After the widespread flooding this winter, the Budget announcement to double spending on flood defences to £5.2 billion over 2021-27 underlined the medium-term potential for contractors in the sector.
But civil engineering and other contractors are already seeing a buoyant workload on coastal and river defence work, as private developers - as well as public authorities - opt to include flood defence work in new projects.
Short term opportunities
In the short term, flood defences construction contractors should also see opportunities from the £120 million which the government is making available through the Environment Agency to repair damage caused by storms this winter.
There is also scope for further long-term growth of work in the sector. The National Infrastructure Commission recently welcomed the boost to flood protection in the Budget. But it noted that it has repeatedly argued for extra spending to be complemented by the introduction of a national flood resilience standard - which would create further flood defences construction opportunities.
The commission’s National Infrastructure Assessment which looks at the country’s needs up to 2050 estimated that around five million properties in the UK are at risk of flooding. To put that in context, the £5.2 billion announced in the Budget to be spent on flood and coastal defence in England over six years will ‘better protect’ just 336,000 homes and non-residential properties.

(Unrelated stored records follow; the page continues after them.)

One subsystem of Gut microbiome atlas model msp_0249, a genome-scale metabolic model of unclassified Ruminococcaceae (metagenomic species pangenome msp_0249): 4 reactions.
The model file names no subsystems; reactions are grouped by the subsystem or pathway that their identifiers have in BiGG, VMH, KEGG or MetaCyc.

- 2 H2O + NAD + Glucurone -> NADH + 3 H+ + D-Glucarate in the cytosol. D-Glucuronolactone:NAD+ oxidoreductase (EC 1.2.1.3), no gene assigned.
- D-Mucic acid -> H2O + 5-Dehydro-4-deoxy-D-glucarate in the cytosol. D-galactarate hydro-lyase (EC 4.2.1.42), no gene assigned.
- H2O + L-Galactose 1-phosphate -> Phosphate + H+ + L-Galactose in the cytosol. rxn07489 (EC 3.1.3.-), no gene assigned.
- H2O + L-Ascorbate 6-phosphate -> 3-keto-L-gulonate-6-phosphate in the cytosol. L-ascorbate 6-phosphate lactonase (EC 3.1.1.-), no gene assigned.

Subsystem: Ascorbate and aldarate metabolism
Galactose metabolism in Lactobacillus kitasatonis
Subsystem of Lactobacillus_kitasatonis_MAG_01_testmultiplegenomes (TheMEMOLab/SalmonMicrobialGenomeAtlas_SMGA), a genome-scale metabolic model of Lactobacillus kitasatonis. It holds 7 reactions and 17 genes.

1. Galactitol-1-phosphate dehydrogenase, EC 1.1.1.251, 1.1.1.
   Galactitol 1-phosphate + NAD+ <=> H+ + NADH + D-Tagatose 6-phosphate  (cytosol)
   Genes: Lactobacillus_kitasatonis_MAG_01__testmultiplegenomes.RAST.CDS.1175 or Lactobacillus_kitasatonis_MAG_01__testmultiplegenomes.RAST.CDS.1174

2. b-galactosidase, EC 3.2.1.108, 3.2.1.23
   H2O + Lactose => D-Galactose + D-glucose  (cytosol)
   Genes: (Lactobacillus_kitasatonis_MAG_01__testmultiplegenomes.RAST.CDS.1233 or Lactobacillus_kitasatonis_MAG_01__testmultiplegenomes.RAST.CDS.1234) or Lactobacillus_kitasatonis_MAG_01__testmultiplegenomes.RAST.CDS.1232 or (Lactobacillus_kitasatonis_MAG_01__testmultiplegenomes.RAST.CDS.1059 or Lactobacillus_kitasatonis_MAG_01__testmultiplegenomes.RAST.CDS.190 or Lactobacillus_kitasatonis_MAG_01__testmultiplegenomes.RAST.CDS.1238 or Lactobacillus_kitasatonis_MAG_01__testmultiplegenomes.RAST.CDS.1239)

3. Galactokinase
   ATP + D-Galactose => ADP + D-galactopyranose 1-phosphate + H+  (cytosol)
   Genes: Lactobacillus_kitasatonis_MAG_01__testmultiplegenomes.RAST.CDS.1241

4. Galactose-1-Phosphate Uridylyltransferase, EC 2.7.7.10, 2.7.7.64
   D-galactopyranose 1-phosphate + H+ + UTP <=> Diphosphate + UDP-D-galactose(2-)  (cytosol)
   Genes: Lactobacillus_kitasatonis_MAG_01__testmultiplegenomes.RAST.CDS.2171 or Lactobacillus_kitasatonis_MAG_01__testmultiplegenomes.RAST.CDS.1242

5. UDPglucose 4-Epimerase, EC 5.1.3.2
   UDPglucose <=> UDP-D-galactose(2-)  (cytosol)
   Genes: Lactobacillus_kitasatonis_MAG_01__testmultiplegenomes.RAST.CDS.1231

6. UDPglucose-Hexose-1-Phosphate Uridylyltransferase, EC 2.7.7.12
   D-galactopyranose 1-phosphate + UDPglucose <=> D-Glucose 1-phosphate + UDP-D-galactose(2-)  (cytosol)
   Genes: Lactobacillus_kitasatonis_MAG_01__testmultiplegenomes.RAST.CDS.2171 or Lactobacillus_kitasatonis_MAG_01__testmultiplegenomes.RAST.CDS.1242

7. UTP-Glucose-1-Phosphate Uridylyltransferase
   D-Glucose 1-phosphate + H+ + UTP <=> Diphosphate + UDPglucose  (cytosol)
   Genes: Lactobacillus_kitasatonis_MAG_01__testmultiplegenomes.RAST.CDS.1022 or Lactobacillus_kitasatonis_MAG_01__testmultiplegenomes.RAST.CDS.633 or Lactobacillus_kitasatonis_MAG_01__testmultiplegenomes.RAST.CDS.1615 or Lactobacillus_kitasatonis_MAG_01__testmultiplegenomes.RAST.CDS.282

Glenigan Construction data highlights a series of major regional flood defences construction projects which are in the process of being let or where work is set to start. For example, the Environment Agency and Oxfordshire County Council has recently let a contract on a £150 million scheme, the WEM LOT 3 Oxford Flood Allevia project to reduce the risk of flooding around the city. VBA Joint Venture is the civil contractor on the scheme where work is set to start this autumn and continue for four years (Glenigan Project ID: 16218654).
Meanwhile at Tonbridge on the River Medway in Kent, a contract has also been awarded to VBA Joint Venture and work is due to start this autumn, on the £21.5 million flood risk management project at Leigh. The Environment Agency Southern Region is the client on the flood defence works where work is set to continue for 37 months (Glenigan Project ID: 15378581).

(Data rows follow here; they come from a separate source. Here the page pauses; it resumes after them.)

Valine, leucine and isoleucine biosynthesis - Edwardsiella anguillarum
KEGG pathway ete00290
Organism: Edwardsiella anguillarum (Prokaryotes > Bacteria > Enterobacteria > Edwardsiella)
Class: Metabolism > Amino acid metabolism

Valine/isoleucine biosynthesis, pyruvate => valine / 2-oxobutanoate => isoleucine (module M00019, complete in this genome):
Step 1: Pyruvate => (S)-2-Acetolactate. (S)-2-Acetolactate + CO2 <=> 2 Pyruvate (R00226, EC 2.2.1.6). Catalysed by acetolactate synthase I/II/III large subunit: ilvB (ETEE_1848), ilvB (ETEE_2390); acetolactate synthase I/III small subunit: ilvH (ETEE_2391); acetolactate synthase II small subunit: ilvM (ETEE_1849).
Step 2: (S)-2-Acetolactate <=> 3-Hydroxy-3-methyl-2-oxobutanoic acid (R05071, EC 1.1.1.86). Catalysed by ketol-acid reductoisomerase: ilvC (ETEE_1854).
Step 3: 3-Hydroxy-3-methyl-2-oxobutanoic acid <=> (R)-2,3-Dihydroxy-3-methylbutanoate. (R)-2,3-Dihydroxy-3-methylbutanoate + NADP+ <=> 3-Hydroxy-3-methyl-2-oxobutanoic acid + NADPH + H+ (R04440, EC 1.1.1.86). Catalysed by ketol-acid reductoisomerase: ilvC.
- Alternative to steps 2-3: (S)-2-Acetolactate => (R)-2,3-Dihydroxy-3-methylbutanoate. (R)-2,3-Dihydroxy-3-methylbutanoate + NADP+ <=> (S)-2-Acetolactate + NADPH + H+ (R04439, EC 1.1.1.86). Catalysed by ketol-acid reductoisomerase: ilvC.
Step 4: (R)-2,3-Dihydroxy-3-methylbutanoate => 3-Methyl-2-oxobutanoic acid. (R)-2,3-Dihydroxy-3-methylbutanoate <=> 3-Methyl-2-oxobutanoic acid + H2O (R04441, EC 4.2.1.9). Catalysed by dihydroxy-acid dehydratase: ilvD (ETEE_1851).
Step 5: 3-Methyl-2-oxobutanoic acid => L-Valine. L-Valine + 2-Oxoglutarate <=> 3-Methyl-2-oxobutanoic acid + L-Glutamate (R01214, EC 2.6.1.42). Catalysed by branched-chain amino acid aminotransferase: ilvE (ETEE_1850).
Step 6: New starting compound: 2-Oxobutanoate => (S)-2-Aceto-2-hydroxybutanoate. Pyruvate + 2-Oxobutanoate <=> (S)-2-Aceto-2-hydroxybutanoate + CO2 (R08648, EC 2.2.1.6). Catalysed by acetolactate synthase I/II/III large subunit: ilvB; acetolactate synthase I/III small subunit: ilvH; acetolactate synthase II small subunit: ilvM.
Step 7: (S)-2-Aceto-2-hydroxybutanoate <=> (R)-3-Hydroxy-3-methyl-2-oxopentanoate (R05069, EC 1.1.1.86). Catalysed by ketol-acid reductoisomerase: ilvC.
Step 8: (R)-3-Hydroxy-3-methyl-2-oxopentanoate <=> (R)-2,3-Dihydroxy-3-methylpentanoate. (R)-2,3-Dihydroxy-3-methylpentanoate + NADP+ <=> (R)-3-Hydroxy-3-methyl-2-oxopentanoate + NADPH + H+ (R05068, EC 1.1.1.86). Catalysed by ketol-acid reductoisomerase: ilvC.
Step 9: (R)-2,3-Dihydroxy-3-methylpentanoate => (S)-3-Methyl-2-oxopentanoic acid. (R)-2,3-Dihydroxy-3-methylpentanoate <=> (S)-3-Methyl-2-oxopentanoic acid + H2O (R05070, EC 4.2.1.9). Catalysed by dihydroxy-acid dehydratase: ilvD.
Step 10: (S)-3-Methyl-2-oxopentanoic acid => L-Isoleucine. L-Isoleucine + 2-Oxoglutarate <=> (S)-3-Methyl-2-oxopentanoic acid + L-Glutamate (R02199, EC 2.6.1.42). Catalysed by branched-chain amino acid aminotransferase: ilvE.

Leucine biosynthesis, 2-oxoisovalerate => 2-oxoisocaproate (module M00432, complete in this genome):
Step 1: 3-Methyl-2-oxobutanoic acid + Acetyl-CoA => alpha-Isopropylmalate. alpha-Isopropylmalate + CoA <=> Acetyl-CoA + 3-Methyl-2-oxobutanoic acid + H2O (R01213, EC 2.3.3.13). Catalysed by 2-isopropylmalate synthase: leuA (ETEE_2386).
Step 2: alpha-Isopropylmalate <=> (2R,3S)-3-Isopropylmalate. alpha-Isopropylmalate <=> 2-Isopropylmaleate + H2O (R03968, EC 4.2.1.33). Catalysed by 3-isopropylmalate/(R)-2-methylmalate dehydratase large subunit: leuC (ETEE_4039), leuC (ETEE_2384); 3-isopropylmalate/(R)-2-methylmalate dehydratase small subunit: leuD (ETEE_4040), leuD (ETEE_2383). Then: (2R,3S)-3-Isopropylmalate <=> 2-Isopropylmaleate + H2O (R04001, EC 4.2.1.33). Catalysed by 3-isopropylmalate/(R)-2-methylmalate dehydratase large subunit: leuC; 3-isopropylmalate/(R)-2-methylmalate dehydratase small subunit: leuD.
Step 3: (2R,3S)-3-Isopropylmalate => 4-Methyl-2-oxopentanoate. (2R,3S)-3-Isopropylmalate + NAD+ <=> (2S)-2-Isopropyl-3-oxosuccinate + NADH + H+ (R04426, EC 1.1.1.85). Catalysed by 3-isopropylmalate dehydrogenase: leuB (ETEE_2385). Then: 4-Methyl-2-oxopentanoate + CO2 <=> (2S)-2-Isopropyl-3-oxosuccinate (R01652). Non-enzymatic.

Isoleucine biosynthesis, pyruvate => 2-oxobutanoate (module M00535, partly present):
Step 1: Pyruvate => (R)-2-Methylmalate. Reaction R07399. No gene of this genome is placed on this step.
Step 2: (R)-2-Methylmalate => 2-Methylmaleate. (R)-2-Methylmalate <=> 2-Methylmaleate + H2O (R03896, EC 4.2.1.35). Catalysed by 3-isopropylmalate/(R)-2-methylmalate dehydratase large subunit: leuC; 3-isopropylmalate/(R)-2-methylmalate dehydratase small subunit: leuD.
Step 3: 2-Methylmaleate => D-erythro-3-Methylmalate. 2-Methylmaleate + H2O <=> D-erythro-3-Methylmalate (R03898, EC 4.2.1.35). Catalysed by 3-isopropylmalate/(R)-2-methylmalate dehydratase large subunit: leuC; 3-isopropylmalate/(R)-2-methylmalate dehydratase small subunit: leuD.
Step 4: D-erythro-3-Methylmalate => 2-Oxobutanoate. 2-Oxobutanoate + CO2 + NADH + H+ <=> D-erythro-3-Methylmalate + NAD+ (R00994, EC 1.1.1.85). Catalysed by 3-isopropylmalate dehydrogenase: leuB.

Further reactions:
- L-Threonine => 2-Oxobutanoate. L-Threonine <=> 2-Oxobutanoate + Ammonia (R00996, EC 4.3.1.19). Catalysed by threonine dehydratase: ilvA (ETEE_1852), ilvA (ETEE_2776).
- 3-Methyl-2-oxobutanoic acid <=> L-Valine. L-Valine + Pyruvate <=> 3-Methyl-2-oxobutanoic acid + L-Alanine (R01215, EC 2.6.1.66). Catalysed by valine--pyruvate aminotransferase: avtA (ETEE_1790); alanine-synthesizing transaminase: alaA (ETEE_0415).
- L-Leucine <=> 4-Methyl-2-oxopentanoate. L-Leucine + 2-Oxoglutarate <=> 4-Methyl-2-oxopentanoate + L-Glutamate (R01090, EC 2.6.1.42). Catalysed by branched-chain amino acid aminotransferase: ilvE.

Modules complete in this genome:
- Valine/isoleucine biosynthesis, pyruvate => valine / 2-oxobutanoate => isoleucine (M00019)
- Isoleucine biosynthesis, threonine => 2-oxobutanoate => isoleucine (M00570)
- Leucine biosynthesis, 2-oxoisovalerate => 2-oxoisocaproate (M00432)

Construction work to protect against flooding is also emerging as a key element of regeneration schemes. A £35 million project in Wakefield involving the conversion of Rutland Mills into a creative quarter of 9,290 sq m of space includes flood defences and a riverside pier structure. Tenders are currently being invited for the project which is due to start this summer (Glenigan Project ID: 16170075).
Flood defence and towpath construction work also form part of the £24 million Stag Brewery Development in Richmond-upon-Thames which involves over 400 flats and commercial units. Work is set to start later this summer and continue for 36 months (Glenigan Project ID: 20099374).

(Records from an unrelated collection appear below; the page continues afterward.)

Phosphatidylcholine biosynthesis in Botrytis cinerea B05.10

Class: Phospholipid metabolism. Proteins placed by automatic annotation (unreviewed entries).

Member: phosphatidyl-N-methylethanolamine N-methyltransferase (EC 2.1.1.71). Genes: Bcopi3 (BCIN_11g00500, A0A384JWH7)
  a 1,2-diacyl-sn-glycero-3-phospho-N,N-dimethylethanolamine + S-adenosyl-L-methionine = a 1,2-diacyl-sn-glycero-3-phosphocholine + S-adenosyl-L-homocysteine + H(+) [RHEA:32739]
  a 1,2-diacyl-sn-glycero-3-phospho-N-methylethanolamine + S-adenosyl-L-methionine = a 1,2-diacyl-sn-glycero-3-phospho-N,N-dimethylethanolamine + S-adenosyl-L-homocysteine + H(+) [RHEA:32735]
Peptidoglycan biosynthesis - Staphylococcus saprophyticus
KEGG pathway ssp00550
Organism: Staphylococcus saprophyticus (Prokaryotes > Bacteria > Bacilli > Staphylococcus)
Class: Metabolism > Glycan biosynthesis and metabolism

Reactions
- UDP-N-acetyl-alpha-D-glucosamine => UDP-N-acetyl-3-(1-carboxyvinyl)-D-glucosamine. Phosphoenolpyruvate + UDP-N-acetyl-alpha-D-glucosamine <=> UDP-N-acetyl-3-(1-carboxyvinyl)-D-glucosamine + Orthophosphate (R00660, EC 2.5.1.7). Catalysed by UDP-N-acetylglucosamine 1-carboxyvinyltransferase: SSP0760, SSP0784.
- UDP-N-acetyl-3-(1-carboxyvinyl)-D-glucosamine => UDP-N-acetylmuramate. UDP-N-acetylmuramate + NAD+ <=> UDP-N-acetyl-3-(1-carboxyvinyl)-D-glucosamine + NADH + H+ (R03191, EC 1.3.1.98). Catalysed by UDP-N-acetylmuramate dehydrogenase: SSP1978.
- UDP-N-acetylmuramate => UDP-N-acetylmuramoyl-L-alanine. ATP + UDP-N-acetylmuramate + L-Alanine <=> ADP + Orthophosphate + UDP-N-acetylmuramoyl-L-alanine (R03193, EC 6.3.2.8). Catalysed by UDP-N-acetylmuramate--alanine ligase: SSP1023.
- UDP-N-acetylmuramoyl-L-alanine => UDP-N-acetylmuramoyl-L-alanyl-D-glutamate. ATP + UDP-N-acetylmuramoyl-L-alanine + D-Glutamate <=> ADP + Orthophosphate + UDP-N-acetylmuramoyl-L-alanyl-D-glutamate (R02783, EC 6.3.2.9). Catalysed by UDP-N-acetylmuramoylalanine--D-glutamate ligase: SSP1588.
- UDP-N-acetylmuramoyl-L-alanyl-D-glutamate => UDP-N-acetylmuramoyl-L-alanyl-gamma-D-glutamyl-L-lysine. ATP + UDP-N-acetylmuramoyl-L-alanyl-D-glutamate + L-Lysine <=> ADP + Orthophosphate + UDP-N-acetylmuramoyl-L-alanyl-gamma-D-glutamyl-L-lysine (R02786, EC 6.3.2.7). Catalysed by UDP-N-acetylmuramoyl-L-alanyl-D-glutamate-L-lysine ligase: SSP1767.
- UDP-N-acetylmuramoyl-L-alanyl-gamma-D-glutamyl-L-lysine + D-Alanyl-D-alanine => UDPMurNAc(oyl-L-Ala-D-gamma-Glu-L-Lys-D-Ala-D-Ala). ATP + UDP-N-acetylmuramoyl-L-alanyl-gamma-D-glutamyl-L-lysine + D-Alanyl-D-alanine <=> ADP + Orthophosphate + UDPMurNAc(oyl-L-Ala-D-gamma-Glu-L-Lys-D-Ala-D-Ala) (R04573, EC 6.3.2.10). Catalysed by UDP-N-acetylmuramoyl-tripeptide--D-alanyl-D-alanine ligase: SSP0801.
- UDPMurNAc(oyl-L-Ala-D-gamma-Glu-L-Lys-D-Ala-D-Ala) + di-trans,poly-cis-Undecaprenyl phosphate => MurAc(oyl-L-Ala-D-gamma-Glu-L-Lys-D-Ala-D-Ala)-diphospho-undecaprenol. UDPMurNAc(oyl-L-Ala-D-gamma-Glu-L-Lys-D-Ala-D-Ala) + di-trans,poly-cis-Undecaprenyl phosphate <=> UMP + MurAc(oyl-L-Ala-D-gamma-Glu-L-Lys-D-Ala-D-Ala)-diphospho-undecaprenol (R05629, EC 2.7.8.13). Catalysed by phospho-N-acetylmuramoyl-pentapeptide-transferase: SSP1589.
- MurAc(oyl-L-Ala-D-gamma-Glu-L-Lys-D-Ala-D-Ala)-diphospho-undecaprenol => Undecaprenyl-diphospho-N-acetylmuramoyl-(N-acetylglucosamine)-L-alanyl-gamma-D-glutamyl-L-lysyl-D-alanyl-D-alanine. MurAc(oyl-L-Ala-D-gamma-Glu-L-Lys-D-Ala-D-Ala)-diphospho-undecaprenol + UDP-N-acetyl-alpha-D-glucosamine <=> Undecaprenyl-diphospho-N-acetylmuramoyl-(N-acetylglucosamine)-L-alanyl-gamma-D-glutamyl-L-lysyl-D-alanyl-D-alanine + UDP (R05662, EC 2.4.1.227). Catalysed by UDP-N-acetylglucosamine--N-acetylmuramyl-(pentapeptide) pyrophosphoryl-undecaprenol N-acetylglucosamine transferase: SSP1321.
- Undecaprenyl-diphospho-N-acetylmuramoyl-(N-acetylglucosamine)-L-alanyl-gamma-D-glutamyl-L-lysyl-D-alanyl-D-alanine => Undecaprenyl-diphospho-N-acetylmuramoyl-(N-acetylglucosamine)-L-alanyl-D-isoglutaminyl-L-lysyl-D-alanyl-D-alanine. ATP + Undecaprenyl-diphospho-N-acetylmuramoyl-(N-acetylglucosamine)-L-alanyl-gamma-D-glutamyl-L-lysyl-D-alanyl-D-alanine + Ammonia <=> ADP + Orthophosphate + Undecaprenyl-diphospho-N-acetylmuramoyl-(N-acetylglucosamine)-L-alanyl-D-isoglutaminyl-L-lysyl-D-alanyl-D-alanine (R05030, EC 6.3.5.13). Catalysed by lipid II isoglutaminyl synthase (glutamine-hydrolysing): SSP0900; lipid II isoglutaminyl synthase (glutamine-hydrolysing): SSP0899.
- Undecaprenyl-diphospho-N-acetylmuramoyl-(N-acetylglucosamine)-L-alanyl-D-isoglutaminyl-L-lysyl-D-alanyl-D-alanine => Undecaprenyl-diphospho-N-acetylmuramoyl-(N-acetylglucosamine)-L-alanyl-D-isoglutaminyl-L-lysyl-(glycyl)-D-alanyl-D-alanine. Glycyl-tRNA(Gly) + Undecaprenyl-diphospho-N-acetylmuramoyl-(N-acetylglucosamine)-L-alanyl-D-isoglutaminyl-L-lysyl-D-alanyl-D-alanine <=> tRNA(Gly) + Undecaprenyl-diphospho-N-acetylmuramoyl-(N-acetylglucosamine)-L-alanyl-D-isoglutaminyl-L-lysyl-(glycyl)-D-alanyl-D-alanine (R08776, EC 2.3.2.16). Catalysed by peptidoglycan pentaglycine glycine transferase (the first glycine): SSP0651.
- Undecaprenyl-diphospho-N-acetylmuramoyl-(N-acetylglucosamine)-L-alanyl-D-isoglutaminyl-L-lysyl-(glycyl)-D-alanyl-D-alanine => Undecaprenyl-diphospho-N-acetylmuramoyl-(N-acetylglucosamine)-L-alanyl-D-isoglutaminyl-L-lysyl-(glycyl)3-D-alanyl-D-alanine. 2 Glycyl-tRNA(Gly) + Undecaprenyl-diphospho-N-acetylmuramoyl-(N-acetylglucosamine)-L-alanyl-D-isoglutaminyl-L-lysyl-(glycyl)-D-alanyl-D-alanine <=> 2 tRNA(Gly) + Undecaprenyl-diphospho-N-acetylmuramoyl-(N-acetylglucosamine)-L-alanyl-D-isoglutaminyl-L-lysyl-(glycyl)3-D-alanyl-D-alanine (R08777, EC 2.3.2.17). Catalysed by peptidoglycan pentaglycine glycine transferase (the second and third glycine): SSP1371.
- Undecaprenyl-diphospho-N-acetylmuramoyl-(N-acetylglucosamine)-L-alanyl-D-isoglutaminyl-L-lysyl-(glycyl)3-D-alanyl-D-alanine => Undecaprenyl-diphospho-N-acetylmuramoyl-(N-acetylglucosamine)-L-alanyl-D-isoglutaminyl-L-lysyl-(glycyl)5-D-alanyl-D-alanine. 2 Glycyl-tRNA(Gly) + Undecaprenyl-diphospho-N-acetylmuramoyl-(N-acetylglucosamine)-L-alanyl-D-isoglutaminyl-L-lysyl-(glycyl)3-D-alanyl-D-alanine <=> 2 tRNA(Gly) + Undecaprenyl-diphospho-N-acetylmuramoyl-(N-acetylglucosamine)-L-alanyl-D-isoglutaminyl-L-lysyl-(glycyl)5-D-alanyl-D-alanine (R08778, EC 2.3.2.18). Catalysed by peptidoglycan pentaglycine glycine transferase (the fourth and fifth glycine): SSP1370.
- UDP-N-acetylmuramoyl-L-alanyl-gamma-D-glutamyl-meso-2,6-diaminopimelate + D-Alanyl-D-alanine => UDP-N-acetylmuramoyl-L-alanyl-D-glutamyl-6-carboxy-L-lysyl-D-alanyl-D-alanine. ATP + UDP-N-acetylmuramoyl-L-alanyl-gamma-D-glutamyl-meso-2,6-diaminopimelate + D-Alanyl-D-alanine <=> ADP + Orthophosphate + UDP-N-acetylmuramoyl-L-alanyl-D-glutamyl-6-carboxy-L-lysyl-D-alanyl-D-alanine (R04617, EC 6.3.2.10). Catalysed by UDP-N-acetylmuramoyl-tripeptide--D-alanyl-D-alanine ligase: SSP0801.
- UDP-N-acetylmuramoyl-L-alanyl-D-glutamyl-6-carboxy-L-lysyl-D-alanyl-D-alanine + di-trans,poly-cis-Undecaprenyl phosphate => Undecaprenyl-diphospho-N-acetylmuramoyl-L-alanyl-D-glutamyl-meso-2,6-diaminopimeloyl-D-alanyl-D-alanine. UDP-N-acetylmuramoyl-L-alanyl-D-glutamyl-6-carboxy-L-lysyl-D-alanyl-D-alanine + di-trans,poly-cis-Undecaprenyl phosphate <=> UMP + Undecaprenyl-diphospho-N-acetylmuramoyl-L-alanyl-D-glutamyl-meso-2,6-diaminopimeloyl-D-alanyl-D-alanine (R05630, EC 2.7.8.13). Catalysed by phospho-N-acetylmuramoyl-pentapeptide-transferase: SSP1589.
- Undecaprenyl-diphospho-N-acetylmuramoyl-L-alanyl-D-glutamyl-meso-2,6-diaminopimeloyl-D-alanyl-D-alanine => Undecaprenyl-diphospho-N-acetylmuramoyl-(N-acetylglucosamine)-L-alanyl-D-glutamyl-meso-2,6-diaminopimeloyl-D-alanyl-D-alanine. Undecaprenyl-diphospho-N-acetylmuramoyl-L-alanyl-D-glutamyl-meso-2,6-diaminopimeloyl-D-alanyl-D-alanine + UDP-N-acetyl-alpha-D-glucosamine <=> Undecaprenyl-diphospho-N-acetylmuramoyl-(N-acetylglucosamine)-L-alanyl-D-glutamyl-meso-2,6-diaminopimeloyl-D-alanyl-D-alanine + UDP (R05032, EC 2.4.1.227). Catalysed by UDP-N-acetylglucosamine--N-acetylmuramyl-(pentapeptide) pyrophosphoryl-undecaprenol N-acetylglucosamine transferase: SSP1321.
- UDP-N-acetyl-3-(1-carboxyvinyl)-D-glucosamine => UDP-N-acetylmuramate. UDP-N-acetylmuramate + NADP+ <=> UDP-N-acetyl-3-(1-carboxyvinyl)-D-glucosamine + NADPH + H+ (R03192, EC 1.3.1.98). Catalysed by UDP-N-acetylmuramate dehydrogenase: SSP1978.
- D-Alanine <=> D-Alanyl-D-alanine. ATP + 2 D-Alanine <=> ADP + Orthophosphate + D-Alanyl-D-alanine (R01150, EC 6.3.2.4). Catalysed by D-alanine-D-alanine ligase: SSP0800.
- di-trans,poly-cis-Undecaprenol => di-trans,poly-cis-Undecaprenyl phosphate. ATP + di-trans,poly-cis-Undecaprenol <=> ADP + di-trans,poly-cis-Undecaprenyl phosphate (R05626, EC 2.7.1.66). Catalysed by undecaprenol kinase: SSP1187.
- trans,trans-Farnesyl diphosphate => di-trans,poly-cis-Undecaprenyl diphosphate. trans,trans-Farnesyl diphosphate + 8 Isopentenyl diphosphate <=> di-trans,poly-cis-Undecaprenyl diphosphate + 8 Diphosphate (R06447, EC 2.5.1.31). Catalysed by undecaprenyl diphosphate synthase: SSP1508.
- di-trans,poly-cis-Undecaprenyl diphosphate => di-trans,poly-cis-Undecaprenyl phosphate. di-trans,poly-cis-Undecaprenyl diphosphate + H2O <=> di-trans,poly-cis-Undecaprenyl phosphate + Orthophosphate (R05627, EC 3.6.1.27). Catalysed by undecaprenyl-diphosphatase: SSP2035.

Other genes on the map
- SSP1294: penicillin-binding protein 2 [K05366; EC 2.4.99.28, 3.4.16.4]
- SSP1676: putative cell division protein [K03588; EC 2.4.99.28]
- SSP0799: cell division membrane protein [K05837; EC 2.4.99.28]
- SSP2077: penicillin binding protein 4 [K07258; EC 3.4.16.4]
- SSP0884: putative D-alanyl-D-alanine carboxypeptidase [K07260; EC 3.4.17.14]
- SSP1033: putative monofunctional glycosyltransferase [K12551; EC 2.4.99.28]
- SSP0919: monofunctional glycosyltransferase [K04478; EC 2.4.99.28]
- SSP1590: penicillin-binding protein 1 [K12552; EC 3.4.-.-]
- SSP1204: penicillin-binding protein 3 [K12553; EC 3.4.-.-]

In the longer term, flood defences look set to feature as part of the significant government spending on ‘levelling up’ projects across regional economies in the north. Public consultation events have been taking place on The Hull Lagoon Project, a £1.5 billion scheme which aims to improve flood defences and create a new area for waterfront living on the Humber Estuary. Work is set to start in late 2022 and continue for the rest of the decade (Glenigan Project ID: 19381679).